What is required → Each record below must be returned exactly as shown.

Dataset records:
RTP4
Homo sapiens, Harmonizome dataset LINCS L1000 CMAP CRISPR Knockout Consensus Signatures

receptor transporter protein 4 (NCBI Entrez Gene Database, 64108)

Link: https://ncbi.nlm.nih.gov/gene/64108
Set type: gene perturbation
Association: gene-gene associations by differential expression of gene A following perturbation of gene B
Measurement: gene expression by L1000 assay

Increased expression (250):
USP7, ZDHHC6, CXCL14, MAP7, PDLIM3, LTF, TMSB15A, MGP, ACSL5, CD52, LUM, MYH11, MFAP2, DPYSL3, PLN, TXNIP, FABP4, DHCR7, GPC3, SLC26A2, FASN, ASPN, COL10A1, SDC2, SIRT3,
SERPINA3, MTUS1, NNMT, INSIG1, AKR1C3, DACH1, AURKB, CASP2, MSX1, CDC20, MYO5C, SLC39A8, EEF1A2, CASP10, OIP5, EIF5A, ESR1, COMP, IL13RA2, RNASEH2A, PLA2G2A, CFH, BAD, TAGLN, HMGB1,
EIF2S3, PSMC3, RAPSN, ENPP1, SPINK1, IFRD2, SLCO4A1, NPM3, ITPR3, LSM5, SRSF1, CRIP2, DAPK1, MYH10, TACC3, SELENOP, FKBP5, STEAP1, GSAP, AEBP1, HP, MFAP5, SDC1, IPO9, ADH1B,
ITGA6, NSL1, NUCKS1, ALOX5, ACTB, DLGAP5, ALDH1A1, KIF20A, PRDX2, ERG, RPA3, MANSC1, MRTFB, TMC5, FAM120A, ZBTB18, SPIN1, EMP2, DUT, ALB, EIF2AK2, GALNT6, GSTO1, ITGBL1, RCN2,
UBE2S, DCXR, ECI2, HMGN5, ELOVL6, GPSM2, GINS2, CRISP3, FRZB, F5, PSRC1, NARF, TMEM204, LYZ, APOB, TMT1A, MERTK, TK1, POLE2, LOX, MRPL20, NUTF2, SLIT2, CPA3, EFNB2,
MECOM, ASF1B, RMI1, ZBED5, ANP32A, MDK, CHPT1, PCYOX1, RARRES2, LMO3, REEP1, AGPAT5, HELLS, APOC3, SSBP2, LCP1, SELENOW, SCD, TECR, PLK1, CDCA3, NDUFB6, CYB5R2, SERPING1, DEPDC1,
GSTT1, AK1, RUVBL1, FOXM1, ID1, LGALS4, SORBS1, SPC25, NQO2, CADPS2, C1R, TUBG1, GPR88, UNG, RAB14, DCN, GANAB, MOXD1, NSD2, PTP4A3, PCLO, LDLRAD4, TNFAIP6, CALR, IFITM3,
KDELR1, MED28, HNRNPL, ETS2, BEX3, TMEM259, VSIG4, ANKS1B, TRAPPC3, ANGEL2, THOC6, THYN1, CACNA2D2, DDHD2, IMPA2, CPB2, H1-10, TPD52, UBE2M, ARPP19, VPS72, FBXO3, HOXC6, KLF5, SCGB1A1,
FADS1, SNRNP40, MAP3K5, GRK2, TSPAN13, FBLN5, RNASE1, CCNA2, CDCA4, LMNB1, CNN3, APIP, NAT1, CRYM, TRAF5, HPF1, CA3, IFITM2, STAP2, GIMAP6, CCNB2, MMP11, ATP1A2, PLPP2, RPS4Y1,
MAEA, MICAL2, DUSP1, SLC44A4, SERPIND1, ERG28, TFR2, PSMD13, EXPH5, F3, C4BPB, TRIM14, VBP1, MOCOS, TCF12, KRCC1, PRKACB, KRT20, BGN, EIF4EBP1, CHI3L1, KLHL23, LAPTM5, CD320, CD36

Decreased expression (249):
SERPINB2, PTGER4, SYNGR3, TFPI2, ATF3, S100A9, GPRC5A, S100A7, KCNJ16, IFI27, S100A8, FOSL2, CXCL8, BASP1, DEFB1, CX3CR1, RND3, GADD45A, KLF4, CXCL10, SPATS2L, STC2, COG7, TACSTD2, TNFSF10,
IFIT1, AMOTL2, CCL5, HSPA6, IER5, ZBED2, CRYAB, IL1RN, PFKP, BIRC3, ADAMTS1, FOSB, S100A10, KYNU, HTRA1, AHR, GPR137B, CDKN1A, KRT6A, CXCL13, FXYD3, KRT7, GZMA, KRT15, ANXA1,
SGK1, NEFH, SLC2A3, CSTA, MT2A, LBH, PTHLH, CDH6, RBM47, DDIT3, CTSD, AOC1, FOXD1, LIMA1, MAMLD1, HMOX1, NKG7, CCNB1IP1, MYOF, FXYD2, NRCAM, PGAM1, ZYX, SPINK2, PEG10,
ZEB2, ATG3, P3H2, TNFSF9, TRIM29, MAL, GATA6, GALC, GJA1, BCL3, JAG1, CCL4, MT1H, SFRP1, CCN3, GABARAPL1, PLK2, MT1X, ASS1, DHRS9, MICAL1, GZMK, MT1F, EHD3, OLFML2A,
DUSP5, SERPINB4, CST7, RNF167, HSPA12A, LGALS3, LCN2, KRT81, H2BC5, IRF8, TUBB2A, CCR7, IFI44L, FLT3, XIC, LAT2, ALDH3B1, RAB6B, NEU1, PSAP, IFIT2, NDRG1, GLDC, KRT14, DOCK10,
IL2RB, SAMD4A, POLG2, TGFA, CALB1, GM2A, VAMP8, TRIB2, ADAMTS5, PLEKHB2, PLXNA1, IRF1, SLC4A1, COTL1, UCHL1, PTEN, GZMH, RAB9A, VAMP1, SCPEP1, ELF4, ID4, ISG15, RND1, LAMB1,
TNFRSF10B, DNAJC6, PROM1, TRIP6, SLC16A4, TENT5A, CYP24A1, PPIF, ALOX5AP, CAPG, STAT1, PRKCQ, CYP1A1, PAPSS2, PEG3, TKTL1, BAMBI, TARBP1, CTNND1, ZMAT3, RAB33A, MID1, FEZ1, AKT3, DNAJB2,
CCNG2, GALNT14, AKR7A2, TNFAIP3, GEM, RELB, CCDC88A, PARM1, BEX1, PHLDA2, KLRK1, SPATA20, XCL1, NOTCH2NLA, CCT2, PRF1, CD86, LYST, VCL, IFIT3, SAT1, SERPINB3, JAK2, CTSC, CMAHP,
GZMB, PPA1, ATXN1, TAOK3, SGPL1, MT1G, HDAC9, PTPN7, CHMP4A, BAZ1A, VEGFA, GNE, MAFF, RHOF, PNMA2, SNX10, PRSS23, LGALS2, DAAM1, GRB7, ZNHIT6, TUFT1, KLK6, KLK11, NR3C1,
PTK2B, SLC18A1, S100A11, ASPA, PADI2, PGAP3, SATB2, NEFM, INAVA, KLK7, GOLT1B, AREG, TNFRSF9, GUCY2C, ANK2, IFNG, GTPBP4, IL6, SLC6A14, TGM2, MRPL33, RIPK2, MGLL, BIK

Response below →
RTP4
Homo sapiens, Harmonizome dataset LINCS L1000 CMAP CRISPR Knockout Consensus Signatures

receptor transporter protein 4 (NCBI Entrez Gene Database, 64108)

Link: https://ncbi.nlm.nih.gov/gene/64108
Set type: gene perturbation
Association: gene-gene associations by differential expression of gene A following perturbation of gene B
Measurement: gene expression by L1000 assay

Increased expression (250):
USP7, ZDHHC6, CXCL14, MAP7, PDLIM3, LTF, TMSB15A, MGP, ACSL5, CD52, LUM, MYH11, MFAP2, DPYSL3, PLN, TXNIP, FABP4, DHCR7, GPC3, SLC26A2, FASN, ASPN, COL10A1, SDC2, SIRT3,
SERPINA3, MTUS1, NNMT, INSIG1, AKR1C3, DACH1, AURKB, CASP2, MSX1, CDC20, MYO5C, SLC39A8, EEF1A2, CASP10, OIP5, EIF5A, ESR1, COMP, IL13RA2, RNASEH2A, PLA2G2A, CFH, BAD, TAGLN, HMGB1,
EIF2S3, PSMC3, RAPSN, ENPP1, SPINK1, IFRD2, SLCO4A1, NPM3, ITPR3, LSM5, SRSF1, CRIP2, DAPK1, MYH10, TACC3, SELENOP, FKBP5, STEAP1, GSAP, AEBP1, HP, MFAP5, SDC1, IPO9, ADH1B,
ITGA6, NSL1, NUCKS1, ALOX5, ACTB, DLGAP5, ALDH1A1, KIF20A, PRDX2, ERG, RPA3, MANSC1, MRTFB, TMC5, FAM120A, ZBTB18, SPIN1, EMP2, DUT, ALB, EIF2AK2, GALNT6, GSTO1, ITGBL1, RCN2,
UBE2S, DCXR, ECI2, HMGN5, ELOVL6, GPSM2, GINS2, CRISP3, FRZB, F5, PSRC1, NARF, TMEM204, LYZ, APOB, TMT1A, MERTK, TK1, POLE2, LOX, MRPL20, NUTF2, SLIT2, CPA3, EFNB2,
MECOM, ASF1B, RMI1, ZBED5, ANP32A, MDK, CHPT1, PCYOX1, RARRES2, LMO3, REEP1, AGPAT5, HELLS, APOC3, SSBP2, LCP1, SELENOW, SCD, TECR, PLK1, CDCA3, NDUFB6, CYB5R2, SERPING1, DEPDC1,
GSTT1, AK1, RUVBL1, FOXM1, ID1, LGALS4, SORBS1, SPC25, NQO2, CADPS2, C1R, TUBG1, GPR88, UNG, RAB14, DCN, GANAB, MOXD1, NSD2, PTP4A3, PCLO, LDLRAD4, TNFAIP6, CALR, IFITM3,
KDELR1, MED28, HNRNPL, ETS2, BEX3, TMEM259, VSIG4, ANKS1B, TRAPPC3, ANGEL2, THOC6, THYN1, CACNA2D2, DDHD2, IMPA2, CPB2, H1-10, TPD52, UBE2M, ARPP19, VPS72, FBXO3, HOXC6, KLF5, SCGB1A1,
FADS1, SNRNP40, MAP3K5, GRK2, TSPAN13, FBLN5, RNASE1, CCNA2, CDCA4, LMNB1, CNN3, APIP, NAT1, CRYM, TRAF5, HPF1, CA3, IFITM2, STAP2, GIMAP6, CCNB2, MMP11, ATP1A2, PLPP2, RPS4Y1,
MAEA, MICAL2, DUSP1, SLC44A4, SERPIND1, ERG28, TFR2, PSMD13, EXPH5, F3, C4BPB, TRIM14, VBP1, MOCOS, TCF12, KRCC1, PRKACB, KRT20, BGN, EIF4EBP1, CHI3L1, KLHL23, LAPTM5, CD320, CD36

Decreased expression (249):
SERPINB2, PTGER4, SYNGR3, TFPI2, ATF3, S100A9, GPRC5A, S100A7, KCNJ16, IFI27, S100A8, FOSL2, CXCL8, BASP1, DEFB1, CX3CR1, RND3, GADD45A, KLF4, CXCL10, SPATS2L, STC2, COG7, TACSTD2, TNFSF10,
IFIT1, AMOTL2, CCL5, HSPA6, IER5, ZBED2, CRYAB, IL1RN, PFKP, BIRC3, ADAMTS1, FOSB, S100A10, KYNU, HTRA1, AHR, GPR137B, CDKN1A, KRT6A, CXCL13, FXYD3, KRT7, GZMA, KRT15, ANXA1,
SGK1, NEFH, SLC2A3, CSTA, MT2A, LBH, PTHLH, CDH6, RBM47, DDIT3, CTSD, AOC1, FOXD1, LIMA1, MAMLD1, HMOX1, NKG7, CCNB1IP1, MYOF, FXYD2, NRCAM, PGAM1, ZYX, SPINK2, PEG10,
ZEB2, ATG3, P3H2, TNFSF9, TRIM29, MAL, GATA6, GALC, GJA1, BCL3, JAG1, CCL4, MT1H, SFRP1, CCN3, GABARAPL1, PLK2, MT1X, ASS1, DHRS9, MICAL1, GZMK, MT1F, EHD3, OLFML2A,
DUSP5, SERPINB4, CST7, RNF167, HSPA12A, LGALS3, LCN2, KRT81, H2BC5, IRF8, TUBB2A, CCR7, IFI44L, FLT3, XIC, LAT2, ALDH3B1, RAB6B, NEU1, PSAP, IFIT2, NDRG1, GLDC, KRT14, DOCK10,
IL2RB, SAMD4A, POLG2, TGFA, CALB1, GM2A, VAMP8, TRIB2, ADAMTS5, PLEKHB2, PLXNA1, IRF1, SLC4A1, COTL1, UCHL1, PTEN, GZMH, RAB9A, VAMP1, SCPEP1, ELF4, ID4, ISG15, RND1, LAMB1,
TNFRSF10B, DNAJC6, PROM1, TRIP6, SLC16A4, TENT5A, CYP24A1, PPIF, ALOX5AP, CAPG, STAT1, PRKCQ, CYP1A1, PAPSS2, PEG3, TKTL1, BAMBI, TARBP1, CTNND1, ZMAT3, RAB33A, MID1, FEZ1, AKT3, DNAJB2,
CCNG2, GALNT14, AKR7A2, TNFAIP3, GEM, RELB, CCDC88A, PARM1, BEX1, PHLDA2, KLRK1, SPATA20, XCL1, NOTCH2NLA, CCT2, PRF1, CD86, LYST, VCL, IFIT3, SAT1, SERPINB3, JAK2, CTSC, CMAHP,
GZMB, PPA1, ATXN1, TAOK3, SGPL1, MT1G, HDAC9, PTPN7, CHMP4A, BAZ1A, VEGFA, GNE, MAFF, RHOF, PNMA2, SNX10, PRSS23, LGALS2, DAAM1, GRB7, ZNHIT6, TUFT1, KLK6, KLK11, NR3C1,
PTK2B, SLC18A1, S100A11, ASPA, PADI2, PGAP3, SATB2, NEFM, INAVA, KLK7, GOLT1B, AREG, TNFRSF9, GUCY2C, ANK2, IFNG, GTPBP4, IL6, SLC6A14, TGM2, MRPL33, RIPK2, MGLL, BIK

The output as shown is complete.